One subsystem of iJB785_no_zero_flux_flipped (pnnl-predictive-phenomics/syn_bmca), a genome-scale metabolic model of an organism or community that the file does not name: 4 reactions and 4 genes.
The model file names no subsystems; reactions are grouped by the subsystem or pathway that their identifiers have in BiGG, VMH, KEGG or MetaCyc.

1. Glycogen synthase (linear extension of glycogen polymer)
   ADPglucose + Amylose -> 1,4-alpha-D-glucan + ADP + H+  (cytosol)
   Genes: SYNPCC7942_RS12785

2. Glycogen branching enzyme
   1,4-alpha-D-glucan + ADPglucose -> ADP + Glycogen C6H10O5 + H+  (cytosol)
   Genes: SYNPCC7942_RS05570 or SYNPCC7942_RS09580

3. Sucrose phosphate synthase, EC 2.4.1.14
   D-Fructose 6-phosphate + UDPglucose -> H+ + Sucrose 6-phosphate + UDP  (cytosol)
   Genes: SYNPCC7942_RS04180
   Rhea 22174, 22172; MetaNetX MNXR143398

4. Sucrose-phosphate phosphatase, EC 3.1.3.24
   H2O + Sucrose 6-phosphate -> Phosphate + Sucrose  (cytosol)
   Genes: SYNPCC7942_RS04180
   Rhea 19289, 19292; KEGG R06211, R00805; MetaNetX MNXR104499

Subsystem: Glycogen and sucrose metabolism
One subsystem of Stanieria-Cyanosphaera (paromita98/RECONSTRUCTION-OF-GENOME-SCALE-METABOLIC-MODEL), a genome-scale metabolic model of Stanieria cyanosphaera: 3 reactions and 3 genes.

1. Chorismate pyruvatemutase, EC 5.4.99.5
   Chorismate => Prephenate  (cytosol)
   KEGG R01715; MetaNetX MNXR96708

2. L-arogenate:2-oxoglutarate aminotransferase, EC 2.6.1.78
   Oxaloacetate + Pretyrosine <=> L-Aspartate + Prephenate  (cytosol)
   Genes: NC_019748_1_1946043_1944889 or NC_019748_1_3324327_3325463 or NC_019748_1_3976203_3977390
   KEGG R01731; MetaNetX MNXR107146

3. L-arogenate:2-oxoglutarate aminotransferase, EC 2.6.1.79
   2-Oxoglutarate + Pretyrosine <=> L-Glutamate + Prephenate  (cytosol)
   Genes: NC_019748_1_1946043_1944889
   KEGG R07276; MetaNetX MNXR110959

Subsystem: L-tyrosine biosynthesis III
==========
Your assignment
Set down exactly what runs from the line with "2. L-arogenate:2-oxoglutarate aminotransferase, EC" to the last line of the data above, including both of those lines and no others.

Answer to this problem
2. L-arogenate:2-oxoglutarate aminotransferase, EC 2.6.1.78
   Oxaloacetate + Pretyrosine <=> L-Aspartate + Prephenate  (cytosol)
   Genes: NC_019748_1_1946043_1944889 or NC_019748_1_3324327_3325463 or NC_019748_1_3976203_3977390
   KEGG R01731; MetaNetX MNXR107146

3. L-arogenate:2-oxoglutarate aminotransferase, EC 2.6.1.79
   2-Oxoglutarate + Pretyrosine <=> L-Glutamate + Prephenate  (cytosol)
   Genes: NC_019748_1_1946043_1944889
   KEGG R07276; MetaNetX MNXR110959

Subsystem: L-tyrosine biosynthesis III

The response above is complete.